Whose Groupies in the Profs' Lounge?

Whose Groupies in the Profs’ Lounge?

Johnny Marr, the most influential rock guitar player of the past twenty years, has taken a gig teaching composition and popular music at a major university in Great Britain.

Written By

Colin Holter

Big news for new wave/new music fans this week: Johnny Marr has taken a teaching position at the University of Salford. I say again: Johnny Marr, the most influential rock guitar player of the past twenty years, has taken a gig teaching composition and popular music at a major university in Great Britain.

Can you imagine what that search process must have been like? I envision a gaggle of tweed-clad professors and tie-wearing administrators seated around a table covered in a mountain of resumes: “Well, we have about a hundred vitae from university composers, dozens from trade school audio production grads, and one from the guy who wrote ‘You Just Haven’t Earned It Yet, Baby.’ What do we think?” It’s conceivable, I guess, that if one of these freshly minted DPhils had also been in the Smiths, Electronic, the Healers, or Modest Mouse, he or she might have stood a chance, but that strikes me as highly unlikely.

I had a strange vision in my bed last night, half dream and half nightmare: First, I was a seventeen-year-old undergrad in Salford’s BA program.
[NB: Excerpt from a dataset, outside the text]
Column: 13287_2024_3639_MOESM1_ESM.xlsx-Osteo-EVs_Donors-Gene_name_2
Genes (1059): A2M, AARS1, ABCA10, ABI3BP, ACAN, ACLY, ACOT7, ACP2, ACTBL2, ACTC1, ACTG1, ACTN1, ACTN4, ACTR1A, ACTR2, ACTR3, ADAM10, ADAM15, ADAMTS1, ADAMTS12, ADAMTS7, ADAMTSL1, ADD1, ADGRL2, ADGRV1, ADH1B, ADH5, ADSL, ADSS2, AEBP1, AGRN, AHCY, AHNAK, AK1, AKAP12, ALCAM, ALDOA, ALDOC, ALPL, AMPD2, ANGPT1, ANGPTL2, ANGPTL4, ANKFY1, ANKH, ANPEP, ANTXR1, ANXA1, ANXA11, ANXA2, ANXA4, ANXA5, ANXA6, AP1B1, AP1G1, AP1M1, AP1S1, AP2A1, AP2A2, AP2B1, AP2M1, APEH, APEX1, APLP1, APLP2, APMAP, APOB, APOE, APOM, APP, APPL1, APPL2, ARHGAP1, ARHGAP17, ARHGDIA, ARK2C, ARL6IP5, ARL8B, ARMC5, ARPC1A, ARPC1B, ARPC2, ARPC3, ARPC4, ARPC5, ASH1L, ASL, ASPN, ATIC, ATL3, ATP1B3, ATP5F1B, ATP6V1A, ATP6V1B2, ATP6V1E1, ATP6V1H, ATRN, AXL, AZGP1, B4GALT1, BAG2, BASP1, BCAT1, BGN, BLMH, BLVRA, BMP1, BMPER, BRPF1, BSG, BST1, C1QTNF3, C1QTNF5, C1R, C1S, C3, C4A, CA12, CACNA2D1, CAD, CALM3, CALML3, CALML5, CALR, CALU, CAMK2D, CAND1, CAP1, CAP2, CAPN1, CAPN2, CAPNS1, CAPRIN1, CAPZA1, CAPZA2, CAPZB, CARS1, CASK, CASP14, CAST, CAV1, CBR1, CCAR2, CCBE1, CCDC166, CCDC180, CCDC80, CCN2, CCN4, CCT2, CCT3, CCT4, CCT5, CCT6A, CCT7, CCT8, CD109, CD248, CD44, CD59, CD63, CD70, CD81, CD82, CD9, CDC16, CDC37, CDC42, CDH11, CDH13, CDH2, CEMIP, CENPF, CEP85, CFH, CFL1, CFTR, CHD8, CHPF, CHPF2, CHST12, CHST14, CHST3, CHST7, CHSY3, CKAP4, CKB, CLEC11A, CLEC3B, CLIC1, CLIC4, CLIP1, CLSTN1, CLTA, CLTC, CLU, CNDP2, CNN3, CNTNAP5, COG4, COL11A1, COL12A1, COL14A1, COL15A1, COL16A1, COL17A1, COL18A1, COL1A1, COL1A2, COL3A1, COL4A1, COL4A2, COL4A3, COL5A1, COL5A2, COL5A3, COL6A1, COL6A2, COL6A3, COL7A1, COL8A1, COL8A2, COLGALT1, COMMD9, COMP, COPA, COPB1, COPB2, COPE, COPG1, COPS2, COPS3, COPS4, COPS5, COPS6, COPS7A, COPS7B, COPZ1, CORO1B, CORO1C, COTL1, CPA4, CPE, CPNE1, CPNE3, CPQ, CRIM1, CRTAP, CRY1, CRYAB, CSE1L, CSF1, CSPG4, CSTF2, CTHRC1, CTSA, CTSB, CTSD, CTSF, CUL4B, CYFIP1, DAAM2, DAG1, DARS1, DCD, DCN, DCTN1, DCTN2, DDB1, DDX39A, DDX3X, DDX6, DIAPH1, DKK3, DMBT1, DNAJB11, DNAJB4, DNM1L, DNM2, DNPEP, DNTTIP2, DPP3, DPYSL2, DPYSL3, DSG1, DSP, DST, DSTN, DYNC1H1, DYNC1I2, DYNC1LI1, ECM1, ECM2, ECPAS, EDIL3, EEA1, EEF1A1, EEF1B2, EEF1G, EEF2, EFEMP1, EFEMP2, EHD1, EHD2, EHD4, EIF2B1, EIF3A, EIF3B, EIF3E, EIF3F, EIF3G, EIF3I, EIF3L, EIF3M, EIF4A1, EIF4A3, EIF6, EMC7, EMILIN1, ENAH, ENO1, ENPP1, ENPP2, EPB41L2, EPHA2, EPHX1, EPRS1, EPS15L1, ERAP1, ERAP2, ERO1A, ERP44, ESD, ESM1, ETF1, EXT1, EXT2, EZR, F10, FAM114A1, FAM20A, FAM43A, FAP, FARP1, FARSA, FASN, FAT1, FAT4, FBLN1, FBLN5, FBLN7, FBN1, FBN2, FBXO8, FCHSD2, FERMT2, FH, FHL2, FKBP10, FKBP5, FKBP9, FLII, FLNA, FLNB, FLNC, FLOT1, FLOT2, FMOD, FN1, FN3KRP, FNDC1, FNTA, FRMPD1, FSCN1, FST, FSTL1, FSTL3, FTH1, FTL, G6PD, GAA, GALNT5, GANAB, GAPDH, GAREM2, GAS6, GASK1B, GBA1, GCC1, GCN1, GDI1, GDI2, GET3, GFPT1, GFUS, GGT5, GHITM, GIT1, GLA, GLUL, GNA14, GNAI2, GNAS, GNB1, GNPDA1, GNPTG, GNS, GOLGA1, GOLM1, GOLT1B, GOPC, GPC1, GPC4, GPC6, GPHN, GPI, GPNMB, GPS1, GRN, GSN, GSR, GSTO1, GSTP1, GUSB, H2AC20, H2BC21, H3-3A, H4C1, H6PD, HACD3, HAL, HAPLN1, HAPLN3, HARS1, HDLBP, HEG1, HEXA, HEXB, HGF, HIP1, HK1, HLA-A, HMCN1, HNRNPA3, HNRNPD, HNRNPF, HNRNPH2, HNRNPK, HSP90AA1, HSP90AB1, HSP90B1, HSPA13, HSPA1B, HSPA4, HSPA5, HSPA8, HSPB1, HSPD1, HSPG2, HSPH1, HTRA1, HUWE1, HYOU1, IARS1, IDE, IDH1, IDUA, IFI16, IGF2R, IGFBP2, IGFBP3, IGFBP4, IGFBP6, IGFBP7, IGSF8, IL6ST, ILF2, ILF3, INHBA, IPO5, IPO7, IPO9, IQGAP1, ISLR, ITGA11, ITGA3, ITGA5, ITGAV, ITGB1, ITGB5, ITGBL1, ITK, ITM2B, JAG1, JAM3, JCHAIN, JUP, KARS1, KCTD12, KIAA1549, KIAA1549L, KIF13B, KIF5B, KIFBP, KLC1, KPLCE, KPNA3, KPNA4, KPNB1, KPRP, KRAS, KRT1, KRT2, KRT6B, KTN1, LAMA1, LAMA2, LAMA3, LAMA4, LAMA5, LAMB1, LAMB2, LAMC1, LAMC2, LAMP1, LAMP2, LAP3, LARS1, LATS2, LCN2, LDHA, LDHB, LDLR, LEPR, LGALS1, LGALS3BP, LIPA, LMBRD1, LMNA, LMNB1, LMNB2, LNPEP, LOX, LOXL1, LOXL2, LRBA, LRP1, LRP1B, LRPAP1, LRRC17, LRRFIP1, LTBP1, LTBP2, LTBP3, LTF, LUM, MACF1, MAMDC2, MAN1A1, MAN1B1, MAN2A1, MAN2B1, MANBA, MAP1A, MAP1B, MAP2K1, MAP4, MAPK1, MAPRE2, MARCKS, MCFD2, MDH1, ME1, MEAK7, MED12L, MEGF6, MEGF8, MEGF9, MET, MFAP2, MFAP4, MFAP5, MFGE8, MGAT4B, MGAT5, MINPP1, MMP11, MMP14, MMP2, MOB4, MPRIP, MRC2, MRGPRF, MSN, MTAP, MTCL1, MUC1, MVP, MXRA5, MXRA8, MYADM, MYH10, MYH7, MYH9, MYL1, MYL12B, MYL6, MYO1C, MYOF, NAB2, NAGK, NAGLU, NAMPT, NARS1, NASP, NBL1, NCSTN, NDNF, NELL1, NEO1, NFKBIE, NIBAN2, NID1, NID2, NME1, NMT2, NNMT, NOMO2, NOTCH2, NOTCH3, NPC1, NPEPPS, NPR3, NQO1, NRBP1, NRP1, NRP2, NT5E, NUCB1, NUCB2, NUDCD1, NUMA1, NUTF2, OBSCN, OGA, OLA1, OLFML2A, OLFML2B, OLFML3, OMD, OPTN, OS9, OSBPL1A, OTUB1, P3H1, P3H3, P4HA1, P4HA2, P4HB, PA2G4, PABPC1, PABPC4, PAFAH1B1, PAICS, PAM, PAMR1, PAPPA, PARP4, PARVA, PCBP1, PCDH18, PCDHA9, PCDHB7, PCDHGA10, PCDHGA11, PCDHGA6, PCDHGC3, PCDHGC5, PCOLCE, PDCD6IP, PDGFC, PDGFRA, PDGFRB, PDIA3, PDIA6, PDXK, PEA15, PFDN4, PFDN5, PFKL, PFKP, PFN1, PGAM1, PGD, PGK1, PGM1, PGM3, PHGDH, PICALM, PIP, PKD1, PKLR, PKM, PKP1, PLA2G15, PLA2R1, PLAT, PLAU, PLBD2, PLCB3, PLCD1, PLEC, PLIN3, PLOD1, PLOD2, PLOD3, PLPP3, PLS3, PLSCR3, PLTP, PLXDC2, PLXNB2, PODN, POFUT2, POLR3B, POSTN, PPFIBP1, PPIA, PPIB, PPIC, PPP1CA, PPP2CB, PPP2R1A, PPP2R2D, PRCP, PRDX1, PRDX2, PRDX4, PRDX6, PRELP, PRG4, PRKAG1, PRKAR2A, PRKCSH, PRKDC, PRKG2, PRMT1, PROS1, PRPS2, PRSS23, PSAP, PSG5, PSMA1, PSMA2, PSMA3, PSMA4, PSMA5, PSMA6, PSMA7, PSMB1, PSMB10, PSMB2, PSMB3, PSMB4, PSMB5, PSMB6, PSMB7, PSMB8, PSMB9, PSMC1, PSMC2, PSMC3, PSMC4, PSMC5, PSMC6, PSMD1, PSMD11, PSMD12, PSMD13, PSMD14, PSMD2, PSMD3, PSMD6, PSMD7, PSME1, PSME3, PTGIS, PTK7, PTPRG, PTPRK, PTPRS, PTX3, PXDN, PYGB, PYGL, QSOX1, QSOX2, RAB10, RAB14, RAB1A, RAB1B, RAB23, RAB2A, RAB7A, RABEP1, RABEP2, RACK1, RALA, RALGAPB, RAN, RANBP9, RAP1B, RAP1GDS1, RAPH1, RARRES1, RARS1, RBBP4, RBL2, RCN1, RCN3, RDX, RHOA, RHOC, RMDN3, RNH1, RNPEP, RO60, ROCK2, RPGRIP1L, RPL10A, RPL11, RPL12, RPL17, RPL18, RPL23, RPL27, RPL35A, RPL6, RPLP0, RPLP2, RPS11, RPS13, RPS15A, RPS16, RPS17, RPS18, RPS2, RPS20, RPS27L, RPS3, RPS3A, RPS4X, RPS5, RPS7, RPS9, RPSA, RRAS, RRBP1, RTN4, RUVBL1, RUVBL2, S100A10, S100A11, S100A6, S100A7, S100A8, S100A9, SACK1A, SALL3, SBDS, SCARB2, SCFD1, SCRN1, SCUBE3, SDC1, SDC2, SDC4, SDCBP, SDF4, SEC23A, SEC24A, SEC24C, SEC24D, SEC31A, SEMA3C, SEMA4C, SEMA5A, SEMA7A, SEPTIN11, SEPTIN7, SEPTIN9, SERPINA1, SERPINA3, SERPINB3, SERPINB4, SERPINB6, SERPINE1, SERPINE2, SERPINF1, SERPING1, SERPINH1, SERPINI1, SFN, SFPQ, SHC1, SLC1A5, SLC25A51, SLC2A1, SLC39A14, SLC3A2, SLC44A1, SLC44A2, SLIT2, SLIT3, SLK, SMS, SND1, SNED1, SOD3, SON, SORT1, SPAG9, SPARC, SPIN4, SPOCK1, SPTAN1, SPTBN1, SRGN, SRM, SRP14, SRPX, SRPX2, SSC4D, SSC5D, STAB2, STAM, STAT1, STC2, STK10, STOM, STRAP, STX12, SULF1, SURF4, SUSD5, SVEP1, SYNCRIP, TAGLN, TAGLN2, TALDO1, TARS1, TCP1, TEF, TERT, TFG, TGFB1, TGFB1I1, TGFBI, TGFBR3, TGM2, TGM3, THBS1, THBS2, THBS3, THY1, TIAM1, TIMP1, TIMP2, TIMP3, TKT, TLN1, TLN2, TNC, TNFAIP6, TNFRSF11B, TNPO1, TNXB, TOR1B, TP53BP1, TPI1, TPM1, TPM3, TPM4, TPP1, TPP2, TPR, TPT1, TRIM28, TRIM61, TRIP11, TRNT1, TSN, TSNAX, TSPAN14, TSPAN3, TSPAN4, TSPAN5, TTYH3, TUBA1A, TUBA4A, TUBB, TUBB2A, TUBB3, TUBB4A, TUBB4B, TWF1, TWSG1, TXN, TXNDC5, TXNL1, TYMP, UAP1, UBA1, UBA52, UBE2O, UGDH, UGGT1, UGP2, USO1, USP14, USP5, USP9Y, UTRN, VAC14, VASN, VASP, VAT1, VBP1, VCAM1, VCAN, VCL, VCP, VIM, VPS33A, VPS35, VTI1B, WARS1, WASF2, WDR1, WDR26, WNT5A, WNT5B, XPNPEP1, XPO1, XPOT, XRCC5, XRCC6, XYLT1, XYLT2, YBX3, YKT6, YWHAB, YWHAE, YWHAG, YWHAH, YWHAQ, YWHAZ, ZDBF2, ZNF607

I woke up, put on my ill-fitting sweater, configured my mope-rock hair properly, and strolled into Johnny Marr’s Advanced Life-Changing Riffs class. It was awesome. Then, suddenly, the perspective shifted: I was a thirty-year-old brand new doctor of music, a graduate of York or Sussex, maybe, with solid references and a respectable portfolio. I had unsuspectingly applied for a visiting post at Salford, only to find that it had gone instead to Johnny Marr, which is kind of like applying for a job teaching composition and then being struck by lightning. I threw up my hands and joined the French Foreign Legion.

I’m the first to admit that the chance to take a class with Johnny Marr is tantalizing in the extreme. However, the long-term ramifications of pop musicians’ assuming faculty positions must be considered: Are they hitting us where we live? Is this the beginning of the end of our contemporary music game preserve, our last sanctum from the cruelties of the mass market? Maybe. But maybe it’s something we can work with.

If I’ll have to compete against icons like Marr for a job, it’s time to think a lot harder about what I do and why. Am I writing music that could be, somehow, as significant to people (although not necessarily as many people—big distinction!) as Marr’s music has been? If not, perhaps I don’t deserve to work alongside successful pop musicians like him. The presence of rockers in the ivory tower is threatening—and it’s only going to get scarier as the practice of hiring them becomes more widespread, as it surely will—but it might provide a golden opportunity to reexamine the high culture/pop culture dichotomy from within, working toward a critically responsible dialectic that renders such distinctions less meaningful.